The task: The listing below holds a line with "Pyruvate oxidation, pyruvate" and a line with "1. Pyruvate +". Reproduce those two lines exactly, plus everything between them.

^^^^

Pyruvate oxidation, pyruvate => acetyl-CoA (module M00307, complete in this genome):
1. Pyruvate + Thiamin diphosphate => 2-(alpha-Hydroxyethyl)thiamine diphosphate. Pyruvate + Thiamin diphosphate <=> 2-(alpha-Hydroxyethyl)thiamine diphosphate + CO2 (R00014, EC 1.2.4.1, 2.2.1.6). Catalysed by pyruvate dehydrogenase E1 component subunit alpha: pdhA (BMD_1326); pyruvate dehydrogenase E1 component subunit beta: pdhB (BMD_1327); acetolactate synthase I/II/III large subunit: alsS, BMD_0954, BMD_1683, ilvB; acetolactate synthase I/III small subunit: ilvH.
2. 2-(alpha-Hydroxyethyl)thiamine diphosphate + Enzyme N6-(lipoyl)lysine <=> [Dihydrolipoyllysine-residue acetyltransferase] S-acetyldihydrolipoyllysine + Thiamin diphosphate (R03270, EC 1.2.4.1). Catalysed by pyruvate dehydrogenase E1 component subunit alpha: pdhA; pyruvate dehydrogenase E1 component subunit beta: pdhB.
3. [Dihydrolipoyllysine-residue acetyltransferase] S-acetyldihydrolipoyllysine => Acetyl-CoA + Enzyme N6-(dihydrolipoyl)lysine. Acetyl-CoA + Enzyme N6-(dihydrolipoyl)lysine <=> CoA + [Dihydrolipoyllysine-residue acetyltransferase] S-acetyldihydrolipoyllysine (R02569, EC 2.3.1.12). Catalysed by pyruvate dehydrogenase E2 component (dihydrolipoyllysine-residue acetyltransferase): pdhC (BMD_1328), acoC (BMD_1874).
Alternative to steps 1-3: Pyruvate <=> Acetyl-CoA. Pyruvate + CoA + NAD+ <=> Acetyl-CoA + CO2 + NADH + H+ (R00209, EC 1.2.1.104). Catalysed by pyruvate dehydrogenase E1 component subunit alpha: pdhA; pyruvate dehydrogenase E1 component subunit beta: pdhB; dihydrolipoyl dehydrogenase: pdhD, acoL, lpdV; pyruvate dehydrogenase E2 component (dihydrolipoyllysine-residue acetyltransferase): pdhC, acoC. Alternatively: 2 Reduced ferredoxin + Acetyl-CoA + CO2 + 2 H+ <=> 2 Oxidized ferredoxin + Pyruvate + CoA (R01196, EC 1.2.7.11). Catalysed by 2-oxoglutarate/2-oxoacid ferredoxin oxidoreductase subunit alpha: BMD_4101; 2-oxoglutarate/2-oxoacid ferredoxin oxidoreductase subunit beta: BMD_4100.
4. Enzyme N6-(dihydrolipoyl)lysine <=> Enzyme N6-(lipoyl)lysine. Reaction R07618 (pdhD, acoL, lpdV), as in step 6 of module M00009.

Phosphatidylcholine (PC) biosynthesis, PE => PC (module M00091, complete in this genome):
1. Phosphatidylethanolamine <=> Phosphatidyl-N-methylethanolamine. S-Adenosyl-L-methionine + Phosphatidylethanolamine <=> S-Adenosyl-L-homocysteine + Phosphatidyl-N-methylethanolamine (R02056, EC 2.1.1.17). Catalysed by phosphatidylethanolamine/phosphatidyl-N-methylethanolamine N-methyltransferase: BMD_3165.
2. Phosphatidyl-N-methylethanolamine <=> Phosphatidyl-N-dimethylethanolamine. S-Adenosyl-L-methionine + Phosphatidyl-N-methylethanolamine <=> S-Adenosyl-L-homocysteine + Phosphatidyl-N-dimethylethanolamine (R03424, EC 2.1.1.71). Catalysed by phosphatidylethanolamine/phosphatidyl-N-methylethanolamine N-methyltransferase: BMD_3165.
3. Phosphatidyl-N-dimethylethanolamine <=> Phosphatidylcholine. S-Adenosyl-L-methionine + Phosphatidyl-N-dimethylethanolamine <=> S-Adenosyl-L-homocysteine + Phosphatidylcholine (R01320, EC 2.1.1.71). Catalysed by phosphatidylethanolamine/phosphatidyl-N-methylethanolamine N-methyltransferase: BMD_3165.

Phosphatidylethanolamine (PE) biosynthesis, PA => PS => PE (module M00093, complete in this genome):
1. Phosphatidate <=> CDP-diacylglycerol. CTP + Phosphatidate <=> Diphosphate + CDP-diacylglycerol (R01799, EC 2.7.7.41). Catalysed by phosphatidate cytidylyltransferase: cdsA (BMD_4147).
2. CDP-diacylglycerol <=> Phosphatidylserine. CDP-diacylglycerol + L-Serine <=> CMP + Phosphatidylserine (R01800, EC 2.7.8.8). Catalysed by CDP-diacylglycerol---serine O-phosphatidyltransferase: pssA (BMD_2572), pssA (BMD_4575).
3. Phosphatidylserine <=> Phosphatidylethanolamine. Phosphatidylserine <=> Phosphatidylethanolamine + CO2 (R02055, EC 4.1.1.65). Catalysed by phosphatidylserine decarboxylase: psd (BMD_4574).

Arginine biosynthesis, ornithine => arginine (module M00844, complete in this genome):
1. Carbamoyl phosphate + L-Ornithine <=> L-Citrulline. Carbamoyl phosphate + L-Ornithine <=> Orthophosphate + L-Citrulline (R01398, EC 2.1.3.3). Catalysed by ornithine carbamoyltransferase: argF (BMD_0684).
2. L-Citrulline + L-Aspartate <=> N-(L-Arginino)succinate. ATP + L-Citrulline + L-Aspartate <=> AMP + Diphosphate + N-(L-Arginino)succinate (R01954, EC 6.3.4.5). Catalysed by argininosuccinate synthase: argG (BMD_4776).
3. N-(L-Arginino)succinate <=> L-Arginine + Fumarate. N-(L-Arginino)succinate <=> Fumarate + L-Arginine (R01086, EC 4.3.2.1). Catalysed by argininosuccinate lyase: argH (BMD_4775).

^^^^

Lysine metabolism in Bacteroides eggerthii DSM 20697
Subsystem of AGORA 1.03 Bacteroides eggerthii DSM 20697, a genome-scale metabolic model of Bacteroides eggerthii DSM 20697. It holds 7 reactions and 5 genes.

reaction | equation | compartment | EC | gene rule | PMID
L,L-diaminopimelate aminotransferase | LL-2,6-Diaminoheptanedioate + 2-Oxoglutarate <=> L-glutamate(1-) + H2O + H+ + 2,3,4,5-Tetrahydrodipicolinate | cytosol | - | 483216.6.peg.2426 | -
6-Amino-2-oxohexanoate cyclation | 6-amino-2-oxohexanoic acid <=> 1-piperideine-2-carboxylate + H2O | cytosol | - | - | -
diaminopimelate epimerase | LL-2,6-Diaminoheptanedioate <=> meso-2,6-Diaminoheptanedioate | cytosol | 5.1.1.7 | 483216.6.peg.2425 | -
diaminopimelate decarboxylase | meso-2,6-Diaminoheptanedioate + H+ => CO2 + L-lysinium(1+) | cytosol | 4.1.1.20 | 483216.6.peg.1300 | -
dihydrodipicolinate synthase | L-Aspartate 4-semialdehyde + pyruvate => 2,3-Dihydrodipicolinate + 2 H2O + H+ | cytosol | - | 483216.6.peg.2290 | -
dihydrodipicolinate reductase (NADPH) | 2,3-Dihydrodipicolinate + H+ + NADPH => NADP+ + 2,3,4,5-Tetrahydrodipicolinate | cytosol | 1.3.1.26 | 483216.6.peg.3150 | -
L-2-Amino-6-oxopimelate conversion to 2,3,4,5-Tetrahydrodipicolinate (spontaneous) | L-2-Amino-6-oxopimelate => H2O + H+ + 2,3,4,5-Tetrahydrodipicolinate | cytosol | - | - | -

^^^^

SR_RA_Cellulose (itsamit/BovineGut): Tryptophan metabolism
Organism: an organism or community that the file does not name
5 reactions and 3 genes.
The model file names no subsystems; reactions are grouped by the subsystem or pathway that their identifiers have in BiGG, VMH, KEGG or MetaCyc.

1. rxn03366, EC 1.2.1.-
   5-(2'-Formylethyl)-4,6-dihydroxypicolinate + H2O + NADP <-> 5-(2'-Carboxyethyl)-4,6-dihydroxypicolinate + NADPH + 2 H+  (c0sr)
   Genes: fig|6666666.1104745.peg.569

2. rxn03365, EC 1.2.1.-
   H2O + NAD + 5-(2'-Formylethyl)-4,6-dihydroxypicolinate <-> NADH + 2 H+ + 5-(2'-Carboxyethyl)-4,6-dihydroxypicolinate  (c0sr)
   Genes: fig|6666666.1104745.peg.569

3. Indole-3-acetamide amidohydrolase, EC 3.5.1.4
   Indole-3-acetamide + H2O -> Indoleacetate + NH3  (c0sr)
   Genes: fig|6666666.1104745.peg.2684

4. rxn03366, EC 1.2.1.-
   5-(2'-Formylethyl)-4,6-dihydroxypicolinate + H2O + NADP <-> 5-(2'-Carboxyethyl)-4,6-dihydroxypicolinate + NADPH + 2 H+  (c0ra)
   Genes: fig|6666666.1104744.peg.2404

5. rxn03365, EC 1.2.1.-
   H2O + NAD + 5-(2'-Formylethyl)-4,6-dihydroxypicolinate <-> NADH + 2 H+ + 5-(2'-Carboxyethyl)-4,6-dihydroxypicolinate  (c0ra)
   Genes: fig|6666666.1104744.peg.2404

^^^^

Exercise output:
Pyruvate oxidation, pyruvate => acetyl-CoA (module M00307, complete in this genome):
1. Pyruvate + Thiamin diphosphate => 2-(alpha-Hydroxyethyl)thiamine diphosphate. Pyruvate + Thiamin diphosphate <=> 2-(alpha-Hydroxyethyl)thiamine diphosphate + CO2 (R00014, EC 1.2.4.1, 2.2.1.6). Catalysed by pyruvate dehydrogenase E1 component subunit alpha: pdhA (BMD_1326); pyruvate dehydrogenase E1 component subunit beta: pdhB (BMD_1327); acetolactate synthase I/II/III large subunit: alsS, BMD_0954, BMD_1683, ilvB; acetolactate synthase I/III small subunit: ilvH.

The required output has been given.